For many, this macro environment is perceived to present an insurmountable challenge for value investors

August 26, 2019 | About:

Dear Clients and Friends,

Recent pronouncements by the U.S. Federal Reserve and European Central Bank imply that “lower for longer” is likely an ongoing reality for interest rates in the United States and European Union.

For many, this macro environment is perceived to present an insurmountable challenge for value investors. Several recent articles have suggested the possible demise of value investing because, among a number of factors, lower interest rates should inherently favor growth stocks. Value investing—these doomsayers claim—may no longer work in a persistent low-interest rate environment.

We agree that “lower for longer”—some refer to this as “Japanization” because interest rates have been very low for nearly 30 years—seems plausible, if not likely. The process of adjusting to meaningfully lower interest rates (and cost of capital for businesses) since the financial crisis has made it particularly difficult for value investing for much of the last decade. However, as a bottom-up, fundamental investor, we don’t believe we can predict the path of interest rates. As Exhibit 1 shows, not many others can either: consensus and sentiment can change quickly. While the largely shared view today is that interest rates will likely continue to decline, only nine months ago many market observers predicted U.S. interest rates would rise.

Exhibit 1: Fed Funds Futures Probability
exhibit 1

In this case, the largely held view proved correct.

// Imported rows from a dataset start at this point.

Ozone (part 19 of 32)
Mus musculus, Comparative Toxicogenomics Database, MeSH D010126

- [Air Pollutants results in increased abundance of Ozone] which results in decreased expression of MS4A6C mRNA (PMID 34911549)
- [Air Pollutants results in increased abundance of [Ozone co-treated with Soot]] which results in increased expression of MS4A6D mRNA (PMID 34911549)
- [Air Pollutants results in increased abundance of Ozone] which results in increased expression of MS4A6D mRNA (PMID 34911549)
- [NOTCH3 gene mutant form affects the susceptibility to Ozone] which affects the expression of MS4A6D mRNA (PMID 25658374)
- [Air Pollutants results in increased abundance of [Ozone co-treated with Soot]] which results in increased expression of MS4A7 mRNA (PMID 34911549)
- [Air Pollutants results in increased abundance of [Ozone co-treated with Soot]] which results in increased expression of MS4A8A mRNA (PMID 34911549)
- [Air Pollutants results in increased abundance of Ozone] which results in increased expression of MS4A8A mRNA (PMID 34911549)
- [Air Pollutants results in increased abundance of [Ozone co-treated with Soot]] which results in decreased expression of MSANTD2 mRNA (PMID 34911549)
- [Air Pollutants results in increased abundance of [Ozone co-treated with Soot]] which results in decreased expression of MSANTD3 mRNA (PMID 34911549)
- [Air Pollutants results in increased abundance of [Ozone co-treated with Soot]] which results in increased expression of MSR1 mRNA (PMID 34911549)
- [Air Pollutants results in increased abundance of [Ozone co-treated with Soot]] which results in increased expression of MSRB1 mRNA (PMID 34911549)
- [Air Pollutants results in increased abundance of [Ozone co-treated with Soot]] which results in decreased expression of MST1R mRNA (PMID 34911549)
- [Air Pollutants results in increased abundance of [Ozone co-treated with Soot]] which results in decreased expression of MSX1 mRNA (PMID 34911549)
- [Acetaminophen co-treated with Ozone] results in increased expression of MT1 mRNA (PMID 20123758)
- [Air Pollutants results in increased abundance of [Ozone co-treated with Soot]] which results in increased expression of MT1 mRNA (PMID 34911549)
- [Air Pollutants results in increased abundance of Ozone] which results in increased expression of MT1 mRNA (PMID 22066571, 34911549)
- MT1 protein affects the reaction [Ozone affects the expression of NOS2 protein] (PMID 18929643)
- MT1 protein affects the susceptibility to Ozone (PMID 18929643)
- Ozone promotes the reaction [Acetaminophen results in increased expression of MT1 mRNA] (PMID 20123758)
- pyrazolanthrone inhibits the reaction [Ozone results in increased expression of MT1 mRNA] (PMID 17460151)
- SCGB1A1 protein affects the reaction [Ozone results in increased expression of MT1 mRNA] (PMID 9700096)
- [Air Pollutants results in increased abundance of [Ozone co-treated with Soot]] which results in increased expression of MT2 mRNA (PMID 34911549)
- [Air Pollutants results in increased abundance of Ozone] which results in increased expression of MT2 mRNA (PMID 22066571, 27106289)
- MT2 protein affects the reaction [Ozone affects the expression of NOS2 protein] (PMID 18929643)
- MT2 protein affects the susceptibility to Ozone (PMID 18929643)
- [NOTCH3 gene mutant form affects the susceptibility to Ozone] which results in increased expression of MT2 mRNA (PMID 25658374)
- [NOTCH4 gene mutant form affects the susceptibility to Ozone] which results in decreased expression of MT2 mRNA (PMID 25658374)
- [Air Pollutants results in increased abundance of [Ozone co-treated with Soot]] which results in increased expression of MTCH2 mRNA (PMID 34911549)
- [Air Pollutants results in increased abundance of [Ozone co-treated with Soot]] which results in decreased expression of MTCL1 mRNA (PMID 34911549)
- [Air Pollutants results in increased abundance of [Ozone co-treated with Soot]] which results in decreased expression of MTCL2 mRNA (PMID 34911549)
- [Air Pollutants results in increased abundance of [Ozone co-treated with Soot]] which results in decreased expression of MTCP1 mRNA (PMID 34911549)
- [Air Pollutants results in increased abundance of Ozone] which results in decreased expression of MTCP1 mRNA (PMID 27106289)
- [Air Pollutants results in increased abundance of [Ozone co-treated with Soot]] which results in increased expression of MTFR2 mRNA (PMID 34911549)
- [Air Pollutants results in increased abundance of Ozone] which results in increased expression of MTFR2 mRNA (PMID 34911549)
- [Air Pollutants results in increased abundance of [Ozone co-treated with Soot]] which results in increased expression of MTHFD1L mRNA (PMID 34911549)
- [Air Pollutants results in increased abundance of Ozone] which results in increased expression of MTHFD1L mRNA (PMID 34911549)
- [Air Pollutants results in increased abundance of [Ozone co-treated with Soot]] which results in increased expression of MTHFD2 mRNA (PMID 34911549)
- [Air Pollutants results in increased abundance of Ozone] which results in increased expression of MTHFD2 mRNA (PMID 27106289, 34911549)
- [NOTCH3 gene mutant form affects the susceptibility to Ozone] which affects the expression of MTHFD2 mRNA (PMID 25658374)
- [Air Pollutants results in increased abundance of [Ozone co-treated with Soot]] which results in decreased expression of MTMR10 mRNA (PMID 34911549)
- [Air Pollutants results in increased abundance of [Ozone co-treated with Soot]] which results in increased expression of MTMR7 mRNA (PMID 34911549)
- [Air Pollutants results in increased abundance of Ozone] which results in increased expression of MTMR7 mRNA (PMID 34911549)
- [Air Pollutants results in increased abundance of [Ozone co-treated with Soot]] which results in decreased expression of MTSS2 mRNA (PMID 34911549)
- [Air Pollutants results in increased abundance of [Ozone co-treated with Soot]] which results in increased expression of MTTP mRNA (PMID 34911549)
- [Air Pollutants results in increased abundance of Ozone] which results in increased expression of MTTP mRNA (PMID 34911549)
- [Air Pollutants results in increased abundance of [Ozone co-treated with Soot]] which results in decreased expression of MTURN mRNA (PMID 34911549)
- [Air Pollutants results in increased abundance of Ozone] which results in decreased expression of MTURN mRNA (PMID 34911549)
- [Air Pollutants results in increased abundance of [Ozone co-treated with Soot]] which results in decreased expression of MTUS2 mRNA (PMID 34911549)
- [Air Pollutants results in increased abundance of [Ozone co-treated with Soot]] which results in increased expression of MUC1 mRNA (PMID 34911549)
- [Air Pollutants results in increased abundance of Ozone] which results in increased expression of MUC1 mRNA (PMID 34911549)
- [Air Pollutants results in increased abundance of Ozone] which results in decreased expression of MUC16 mRNA (PMID 27106289)
- NFE2L2 protein affects the reaction [Ozone results in increased secretion of MUC5AC protein] (PMID 23766849)
- [Ovalbumin co-treated with Ozone] results in increased expression of MUC5AC mRNA (PMID 34285515)
- Ozone promotes the reaction [Ovalbumin results in increased expression of MUC5AC protein] (PMID 34285515)
- [Soot co-treated with Ozone] results in increased expression of MUC5AC mRNA (PMID 36303316)
- [Air Pollutants results in increased abundance of [Ozone co-treated with Soot]] which results in increased expression of MUC5B mRNA (PMID 34911549)
- [Air Pollutants results in increased abundance of Ozone] which results in increased expression of MUC5B mRNA (PMID 34911549)
- [Soot co-treated with Ozone] results in increased expression of MUC5B mRNA (PMID 36303316)
- [Air Pollutants results in increased abundance of [Ozone co-treated with Soot]] which results in increased expression of MUCL3 mRNA (PMID 34911549)
- [Air Pollutants results in increased abundance of Ozone] which results in increased expression of MUCL3 mRNA (PMID 34911549)
- [Air Pollutants results in increased abundance of [Ozone co-treated with Soot]] which results in decreased expression of MUSTN1 mRNA (PMID 34911549)
- [Air Pollutants results in increased abundance of Ozone] which results in decreased expression of MUSTN1 mRNA (PMID 34911549)
- [Air Pollutants results in increased abundance of [Ozone co-treated with Soot]] which results in increased expression of MVD mRNA (PMID 34911549)
- [Air Pollutants results in increased abundance of Ozone] which results in increased expression of MVD mRNA (PMID 34911549)
- [Air Pollutants results in increased abundance of [Ozone co-treated with Soot]] which results in decreased expression of MX2 mRNA (PMID 34911549)
- [Air Pollutants results in increased abundance of [Ozone co-treated with Soot]] which results in increased expression of MXD3 mRNA (PMID 34911549)
- [Air Pollutants results in increased abundance of Ozone] which results in increased expression of MXD3 mRNA (PMID 27106289, 34911549)
- [Air Pollutants results in increased abundance of [Ozone co-treated with Soot]] which results in decreased expression of MXD4 mRNA (PMID 34911549)
- [Air Pollutants results in increased abundance of Ozone] which results in decreased expression of MXD4 mRNA (PMID 34911549)
- [Air Pollutants results in increased abundance of [Ozone co-treated with Soot]] which results in decreased expression of MXRA7 mRNA (PMID 34911549)
- [Air Pollutants results in increased abundance of [Ozone co-treated with Soot]] which results in decreased expression of MXRA8 mRNA (PMID 34911549)
- [Air Pollutants results in increased abundance of [Ozone co-treated with Soot]] which results in increased expression of MYB mRNA (PMID 34911549)
- [Air Pollutants results in increased abundance of Ozone] which results in increased expression of MYB mRNA (PMID 34911549)
- [Air Pollutants results in increased abundance of [Ozone co-treated with Soot]] which results in increased expression of MYBBP1A mRNA (PMID 34911549)
- [Air Pollutants results in increased abundance of [Ozone co-treated with Soot]] which results in increased expression of MYBL1 mRNA (PMID 34911549)
- [Air Pollutants results in increased abundance of [Ozone co-treated with Soot]] which results in increased expression of MYBL2 mRNA (PMID 34911549)
- [Air Pollutants results in increased abundance of Ozone] which results in increased expression of MYBL2 mRNA (PMID 34911549)
- [Air Pollutants results in increased abundance of [Ozone co-treated with Soot]] which affects the expression of MYBPC2 mRNA (PMID 34911549)
- [Air Pollutants results in increased abundance of Ozone] which results in decreased expression of MYBPC3 mRNA (PMID 34911549)
- [Air Pollutants results in increased abundance of Ozone] which results in decreased expression of MYBPHL mRNA (PMID 34911549)
- [Air Pollutants results in increased abundance of [Ozone co-treated with Soot]] which results in increased expression of MYC mRNA (PMID 34911549)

On the final day of July, the Federal Reserve reversed course and for the first time since the financial crisis of 2008-09, it lowered the target range for the benchmark rate by a quarter-percentage point to 2% from 2.25%. It also hinted that it may cut the rate again to shield the U.S. economy from global growth that has been losing steam.1

This development simply illustrates the challenge of predicting interest rate paths and ultimately, the futility of trying to do so.

Despite the Fed’s reversal, low interest rates may not persist forever—and that is one reason why we believe it is prudent to consider owning at least some component of the “value” portion of global equity markets. The wide performance and valuation divergence of companies and sectors that we are seeing suggests that many are throwing in the towel on lower-growth companies with sound fundamentals, despite highly attractive valuations. Evidence of the shift that has occurred in the wake of a challenging decade for low-valuation equities appeared in a recent Wall Street Journal article, “Want to Invest in a True ‘Value’ Fund? Good Luck Finding One.” Its headline suggested that finding a true value fund is very difficult because many one-time value-focused managers have become susceptible to style drift. How value investing will perform in the future is hotly debated, but we believe lessons from the past may be instructive in how this debate is ultimately resolved.

Value Investing Is Ready for Its Next Act—Not Its Obituary

The market environment we find ourselves in today is in many ways extremely reminiscent of the one we experienced 20 years ago. In 1999—and into early 2000—there were numerous pundits proclaiming the “death of value” as an investment style. The underperformance of value indices had reached unprecedented levels. The belief then was that faster growing companies (primarily in technology-related sectors) would overwhelm “old economy” companies making up the vast majority of the market.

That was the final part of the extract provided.